Stumpf was "totally cooperative" with investigators, though he didn't express "regret" of his actions, according to Stuart Baskin, the Shearman & Sterling partner who led the probe.
Former Wells Fargo employees have described an atmosphere of fear, where they were afraid of speaking up about illegal activity. Almost half a dozen Wells Fargo workers told CNNMoney last year that they were fired after calling the bank's confidential ethics hotline. More recently, the federal government ordered Wells Fargo to rehire one fired whistleblower and warned it may force the bank to welcome back another.
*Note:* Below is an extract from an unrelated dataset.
Paper: PMC9297641 (part 45 of 92)
Source: Rummagene, which extracts columns of genes from supplementary tables. Genes are given as human symbols even where the study used another organism, and not in the table's order.

Column: 12920_2022_1306_MOESM3_ESM.xlsx-GO_gene_sets_used_in_the_GSEA-Unnamed_106
Caption: Additional file 3. GO and KEGG gene sets used in the GSEA
Genes (1257): PVALB, SPTB, RAB23, NKX3-1, FLCN, PKD1, SLC9A7, TRRAP, ALDH18A1, PTGER4, PTPRR, POLD1, KRAS, HYAL3, CDC23, PBX1, ABCB10, PSMB10, SRC, AURKB, TMSB4X, PAFAH1B1, KATNAL2, AZGP1, TNNT3, LAMA2, TFDP2, PDE6H, FANCD2, NUP107, SMARCA4, CCL23, NCF1, IFNG, RHBDD1, UBE2V1, PSMC4, CNTNAP2, DKC1, EXOSC2, PARP6, HSPA1A, PEX3, SMARCD1, HNF4A, LRRK2, NCAPG2, COL11A1, SRI, ULK3, L2HGDH, IK, USP13, P2RX3, CILP, LPL, GDF9, USP7, SLC24A3, RNF6, HERC1, IGFBP2, ACD, LRTM2, NUSAP1, SLC25A23, CLN8, PSAT1, EHMT1, MAGEA3, DOCK5, HMGCS2, OR5M3, CCL4, CD207, GPC4, ABCG1, CCL2, MYH9, DLL1, PTPRC, PSMA1, NSF, HCK, PBK, TAOK1, NR1D1, PRKCG, PITX2, FASTKD3, LXN, FLT3, ATM, CEACAM1, ABCD1, CD40LG, MAPK10, PTPN11, DNAH1, RGPD2, PPP1R3D, ARFGAP3, ERCC4, EFNB1, STYX, AP3M1, PSMA5, POLR1C, SETDB1, MED25, NMB, MAPK1, ATF4, GOSR2, FBXW7, PTPRA, HK1, PRELID1, GRIN2A, SLC10A7, EED, ALS2, GABARAPL1, NDUFB11, PRKACA, ANXA6, PPP1R3E, EHD3, CAV1, SLC38A2, PLD1, DLEC1, SPRY4, POMGNT1, BIN1, NSUN7, CFLAR, SGCA, CCDC28B, IDUA, RAD52, SMARCA2, DALRD3, TGIF1, PANK4, C1R, COMT, TJP3, NCSTN, HIP1, NDUFA9, MYLK, ELOVL5, ZRANB3, PIK3C2A, AKR1D1, GLRA1, WAC, SLC4A11, COLEC11, LRP3, IL1RAP, FBXL5, CHD4, TFAP2A, MECP2, LDHC, PICALM, CACNA1A, HSPB1, SEMA5A, SLC35A3, RUNX2, ANXA1, PAK1, PPP1R13B, IFI16, CRIPT, IRGM, GAA, HLA-DRB1, MIF, PRKAR2A, TRAT1, FURIN, RIPK2, EXT2, ZNF687, HMGB1, IVD, PIP5K1B, KIFC2, POLG, IGBP1, UCP3, CASP8, PSMD6, CD2AP, MMP8, WNT7A, HAP1, MDK, PCBD1, KRT15, CNOT7, MAPK11, MICAL1, IL15, TREML1, DVL3, SERTAD2, PTCH2, STAT2, BMP2, ASAH2, LCP1, PTPRS, ARL2BP, FUT5, ASXL2, SOD1, TRAF7, EXOSC8, RASA1, MAGEC2, XYLT2, PKD1L3, NEFL, KRTAP12-4, SMAD4, RFC2, IL4R, ANAPC5, ERCC5, BCS1L, KIF23, BTD, CD74, CRELD1, PTPRJ, SHH, IL18, RFC1, CROT, DMPK, TOE1, SAMSN1, STAT4, BCL10, PMP22, RBM10, RAP1A, RAD51, NONO, PDSS2, POLH, SMG7, GAL, PFDN2, NDUFA1, NMT1, NLE1, RPL7, PPP1R15A, COL4A4, APTX, ITGA5, TRPM2, RSAD2, TRAPPC1, SIN3A, MMP9, CRKL, ISL1, KCTD7, ZBTB17, PLP1, KRTAP9-2, RAC1, ACTG1, BAG3, LCK, BRAF, F7, MRPL47, PAK2, SLC5A5, IRAK1, BCL11B, RPL5, SCO2, GOLGA7, OXSR1, RAB3A, NDE1, PRKD2, MYO5A, FOXF1, KDR, NANS, TBCD, MRPS16, WDR19, TGFB1, NDEL1, FOXC2, LMNA, RAD21, UBE2N, AHCY, NR3C1, CD36, MAB21L2, RPH3A, ATG5, CDCA7, ITIH5, ANXA4, SDHB, PER1, FASLG, LAMB2, DNAJC13, CD4, STS, RELB, ECEL1, TLR3, SUPV3L1, IFT52, GATA3, RPL23, JAK2, DNASE1L3, GNPAT, RECK, TLR2, ALOX15, TMEM70, HAVCR2, CITED2, GHSR, THOC1, BBS4, GMNN, PCSK9, TAF1, CLIC2, TCF3, PRDX2, TERF2, PIGG, HYLS1, RNF113A, RTF1, SPAST, VPS54, TMEM126B, TWIST1, FCF1, MATR3, ZNF502, NDUFS3, RABEP2, GPC5, PSMD12, TULP3, CACYBP, STXBP6, CCL3L1, AACS, SET, NME1, GRIN2B, MAN1B1, DHCR7, HOXA9, SMOC1, SOS1, STAT3, CCR2, SKIC2, RGS12, HDAC8, HMGCR, S100A9, SAR1B, ZMYND10, KIF21B, KLF13, GSK3B, P2RX1, TXNDC8, DHDDS, VPS29, TFRC, IFITM5, ACSS1, ATP2A1, MTAP, GOLGA4, CHD8, RPA2, NUPR1, CDKN2B, ISG15, TRAPPC2, MAP2K1, RHOA, NDUFV1, TACR3, SPRED1, FOXP1, OVOL2, USP30, TRIM39, SBF2, XPO1, HOXD13, SIRT1, RORA, KCNG2, CPT2, IFNA16, NFKB2, SGCG, SOX10, SUMO4, ALOXE3, ESR2, IL10, ARMC10, OSTM1, SUMO1, NF1, UPP1, RPS19, PSMA6, SFXN1, HOXD3, SMAD3, RASIP1, AXL, NODAL, RPL13A, MARS2, GLRX, MYH11, ODAD4, GLI3, CCM2, BMPR1A, ATP8A2, RYR3, ETFDH, NOVA2, RANBP2, BCAP29, SMPD3, NDUFS1, MTHFR, MAP1A, PTPRK, MAF, ACVR2A, IDH3A, HNMT, MAP3K11, SESN1, MNAT1, TSC2, DOCK8, C3, KCNK13, DPP9, GABRG2, ABL1, PPFIA3, ASPM, GPX1, CPNE1, PLEKHN1, LZTFL1, USP47, DYNC1H1, PPOX, GOLGA2, KIF5C, TBC1D22A, HAO2, MCM3AP, RNF111, PTK7, ALG12, ADIPOQ, ABCC3, ZBTB20, FADD, CRYBB2, CXCL6, VAMP2, MYOG, DDHD1, TCF4, MAP3K7, CASP3, MAP1B, ASNS, TBX15, NHLRC2, YWHAH, CDC20, SCRT2, GBA1, JAG1, NDUFS7, ATP6AP2, SLC44A1, PIK3CA, MBD5, C1QBP, PLA2G10, DDX6, RAD51C, SEMA7A, PEX6, PRNP, PPHLN1, TUBB3, TGFBR1, ATP2B4, SURF1, NPY1R, PIGY, KCNMB1, TREX1, PCBP4, STX10, SLC4A2, BBS9, ZBTB7A, RELA, OR5D16, MYH4, ABCC9, PABPN1, SNRPG, GRIK5, NF2, MYO5B, ESRRG, FTSJ1, OPN1SW, CXCR4, LYN, SMPD1, RNF43, CD79A, CD84, SNW1, APOA2, PIM1, ETNK2, CD209, TRPV6, NOG, PRMT6, MED12, EIF2S3, RPLP0, DYRK1A, TIE1, AVP, ATP6V1E1, GSK3A, HSF1, TIAM1, NUP85, TFDP1, PAWR, BUB3, HIF1A, MAPRE1, PRKCD, LGALS3, GEMIN5, NSUN2, PAX2, MIPEP, IGFBP4, CCL20, ATP6V1F, ASCC1, STAC2, IGHMBP2, AQP1, SIL1, DCHS1, MEN1, NFKBIB, CPSF3, CDH1, FCAR, MAB21L1, HLA-DPA1, TSPY2, ARHGAP30, KLKB1, GALNT2, PRKCI, SREBF1, SHROOM4, GTF2H5, LRRK1, NDN, PPP2R1A, FGFRL1, DPAGT1, SERPIND1, MADD, LILRA5, LGMN, PSMB1, EIF2AK1, GART, PQBP1, CDKN2A, PDPK1, CD6, DCLRE1C, SIRT6, EP300, ARFGAP1, NR1H2, SIRT7, FBXL4, APRT, TTC12, PDHA1, TTF2, GLUL, APOA1, STK32B, CDC42, OCIAD1, TSPAN33, ARRDC4, MVK, PPP1R9B, SDHD, ABCG8, TNFRSF1A, C19orf12, PYGL, MGAT2, ANAPC11, NHERF1, CCNY, MLH1, NNT, FRMD4A, LAPTM4B, DYSF, OR5L2, FOXP3, HLA-B, LIPT1, MAN2A2, NTRK2, TRAF6, TMEM38B, PRC1, PAX4, SLC25A24, NOTCH2, MAP2K5, SEC61A2, NUP54, ZNF568, TAF10, OPN3, NOL3, CTCF, EXT1, RPS3, NDUFB3, HBA1, SPO11, C17orf58, MBTPS1, SRGAP2, CHST11, MYF5, RAB11FIP5, B3GAT3, ELMOD2, ATP6V1B2, STAMBP, DEGS1, GJB3, SLC39A8, SCN3A, TNFAIP3, VRK1, XYLT1, SRM, ITGB2, ABCA5, GTSE1, TAF12, ABHD10, SLC26A11, CREBBP, PPM1G, STT3B, FGF19, GJB1, GATA1, SLC6A8, KCNN2, ISG20, PSAP, SMARCA5, PUM2, OGT, IGF1, NFKB1, CLCN4, PML, MASTL, IDH1, HCCS, ZDHHC6, RIMS3, GCSH, RPL10, OR2A1, STK3, MSH6, IL6, AKT1, FUT8, HLA-DQA1, IFT80, LGR5, MYO18A, PGK1, CLTC, RGS2, SLC9A6, RPLP1, FPR1, CPNE3, SMAD6, ARHGAP24, BCL11A, PRX, STXBP2, TYMS, KCNJ8, ALX3, CBFB, SYP, TPM1, GNA14, RPS27A, PDE3A, ZNF580, SLC17A5, GABRD, DLAT, FRMPD4, TRMT1, AIP, FOXB1, DST, STXBP1, USP27X, TNR, ITGA2, DHX37, MEF2C, PSME4, PTEN, GEMIN4, SMS, PPP1R16B, SASH1, IRF7, GGCX, SVIL, PHF8, BCAS3, MON1A, POMT2, FLII, ENY2, TNFAIP1, RFX3, TNFRSF1B, BDKRB1, JUN, PRKCZ, MRPS21, SLC26A1, PTGER3, TSG101, NLGN1, MRAS, PSMB9, MBTPS2, SQSTM1, BRCA2, HLA-DQA2, NR0B1, DYNC2LI1, WDFY1, IFT57, CCL3, LTA, ACTN4, PYGB, YWHAE, NXN, NUP88, HMGA1, RAB21, ZCWPW1, METAP1, LTF, CSNK2A1, SMAD7, PTK2B, XRN2, NRAS, GMFG, SRF, TSFM, PTAFR, MUC16, ROCK2, P2RY6, TAF6, PRKCE, TUBB2B, CCNB1, RAB11B, LRP1, PHPT1, DUSP6, AP4S1, NME2, BID, CASK, ZFYVE19, DMXL2, PKP1, CD28, MAP2K2, TRPV4, CHRNG, LMAN1, GABRB3, CAMK2D, MLX, UMOD, MORC2, CENPF, GSTP1, OTX2, TGFA, PPP5C, ATP2A2, IFT172, DENND4C, SMARCAL1, PERP, SPOP, DNAJC5, RIOK2, TNXB, TTYH2, SFTPB, LIMS1, CHSY1, CSTB, PNPT1, NEK2, RALY, STIM1, PEX14, SNAP25, TRPM4, GAS6, LDB2, CBL, MX2, CCNB2, MACF1, PCYT1A, USH2A, ACSM3, SYK, LRRTM3, MPV17, RB1, SIPA1L2, BAX, AIFM1, TBC1D7, GCG, KCNMA1, PKN2, RPL30, PDE6D, PAPSS1, DNAJC15, PLXND1, ALKBH1, CACNA1D, RAB3GAP1, BBC3, SNX10, B4GALT5, LEP, COL5A1, BMP6, TUBA8, CUL4B, BIRC2, KLHL7, IL2RA, PEX12, COL1A2, OR52H1, AGRN, KIF7, ROCK1, TYROBP, RET, TAP1, NDUFB8, ATP8B2, MCCC1, NIN, GMFB, RBM20, USP4, SAV1, STAR, TIMM13, HLA-DPB1, CORO1B, FTH1, ORMDL2, ESPL1, ORM1, RNF125, CRTAM, GLA, RHBDF1, LHPP, FOS, HYAL2, SCRIB, AAAS, TNFRSF4, FZD2, ERCC3, MALT1, ARSA, PRKAG2, OR5B21, RAB30, GRK6, KIT, PRPF8, ATXN10, PSEN1, TRIM35, TRIM32, RIPK1, SPARC, GNS, PSMB3, POLA1, IL6ST, AP3B2, GYG1, TK2, PIAS4, DNAJA3, VASP, HLA-DQB1, B3GALT2, NOS1, RPL31, NHS, LY96, GPR137, ACY1, FCGR2A, ISYNA1, IMPDH1, KL, EDARADD, JPH3, S100A12, SEC61A1, RAC2, ETV6, TNNI3K, RPL11, RPS7, PIGA, USP8, SYT7, EDA, FXYD1, GALT, FOXE1, GPR18, ARG1, RBM4, NTSR1, DOT1L, DNAJC19, JUND, PIGS, MUC1, SCARB1, PSMC5, CHD7, KCNK9, TRNT1, OFD1, ITGB1BP1, SLC25A1, IQGAP1, ANXA2, NEB, MRPL43, SORT1, SERAC1, TRIM62, RARRES2, SYT11, FH, PLSCR3, CFI, STX16, TKT, FLI1, INS, PARS2, CLDN19, ATR, CNKSR2, TUBG2, MYH3, HOOK3, RNASE2, EHHADH, LRP5, UBE3A, ERCC8, GPC3, BRCA1, RHBDD3, WNK2, FZR1, GUCA1A, PIGB, SMC3, PDE4D, METRN, AP3B1, CFHR1, RAB8A, DHFR, TAF5L, FLNB, KIF11, RPP25, SOX15, EXOSC3, ACTB, CHEK2, FXN, ARX, SNX12, ITGA6, FXYD7, UFC1, C3AR1, TNFSF9, NPM1, SLC2A1, POLR2J, IL11RA, SH3TC2, GABRA4, GDAP1, RPS11, CLEC4A, ALDH1A2, KCNAB2, ITGB3, KPNA3, CDH15, DPF2, TNMD, HMBS, PSME2, BCL2, CYP11B2, RPS2, TGFBR2, WDR35, ATP8B1, SCN5A, OPN1MW, DET1, SAMD9, SREBF2, TCF12, BNIP3, DGUOK, ETS1, EHD4, FBXO4, PHF2, MYL2, NTRK1, PCNA, NFASC, FLNA, PYCR1, B2M, HLA-A, FGF13, ZC3H14, TTLL5, NDRG4, LARP7, PKN1, TNFRSF13C, ITGB4, SAMD4B, PPP3CB, CCND1, MRPL33, ABCC6, MAGEF1, TLE2, NUP214, CDC25A, RUNX1, NUP62, SLC35A2, TLK2, FGD3, NGFR, SCARF1, HDAC4, PPP3CA, DNMT3A, TPM2, PEX19, HMGB2, SLC12A4, CERKL, CDKL5, HSPG2, DDX11, TCIRG1, CUBN, MKRN3, PSMD7, ACSL5, LMBRD1, TPX2, PSRC1, NIPBL, FBXW11, GSN, CCR1, PLXNB2, HOXC4, ELN, HOXA7, NANOS1, SMG1, SLC38A5, CAMK2G, PUS1, OSGIN1, NSDHL, COX6B1, TSC1, OR56B1, GPX4, HLA-G, NFIX, CRADD, LARP1, LMAN2L, LETM1, B4GALT7, FKRP, ESRRB, SNCA, GNA11, PSMB4, SDCCAG8, MGST1, GATA2, TRIM52, THBS1, PLAA, THRAP3, KPNA4, EIF2AK3, MYOC, P2RY1, KCNAB1, CXCL11, EPM2A, EFEMP2, IL18R1, GNAO1, AGTPBP1, BMAL1, GFPT1, XK, GLRX2, MAPK9, STOML2, SERPINE1, IGF1R, BMP8B, ALG8, RYR1, PRDM14, VIM, RNASEL, RRBP1, APP, DHODH, VPS13D, PIK3R4, HIVEP2, MYC, BOK, KCNS1, CLDN1, IL12RB1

However, the board report released on Monday said that after a "limited review" Shearman & Sterling "has not identified a pattern of retaliation" against bank employees who complained about sales pressure or practices. Wells Fargo said the review, which looked into media reports and other documents, remains ongoing.
Tim Sloan, who replaced Stumpf as CEO, appears to have emerged from the investigation largely unscathed.
Sanger said that the investigation "found that Tim had very little contact with sales issues" because he mostly worked in a different part of the bank. While Sloan didn't come up through the community bank, he did serve as a senior executive as chief financial officer and chief administrative officer.
Still, Sanger said the board has "total confidence in Tim" and is "very, very encouraged" by the actions he took once he became CEO, including replacing Tolstedt.
The scandal has put pressure on Wells Fargo's board, too. Last week Institutional Shareholder Services, a shareholder watchdog group, recommended that Wells Fargo investors vote against the directors due to lax oversight.
Asked why he shouldn't step down as chairman, Sanger acknowledged that the Wells Fargo board could have "pushed more forcefully" to remove Tolstedt. However, he said the report found the board "took the appropriate actions" once it became aware of the problem.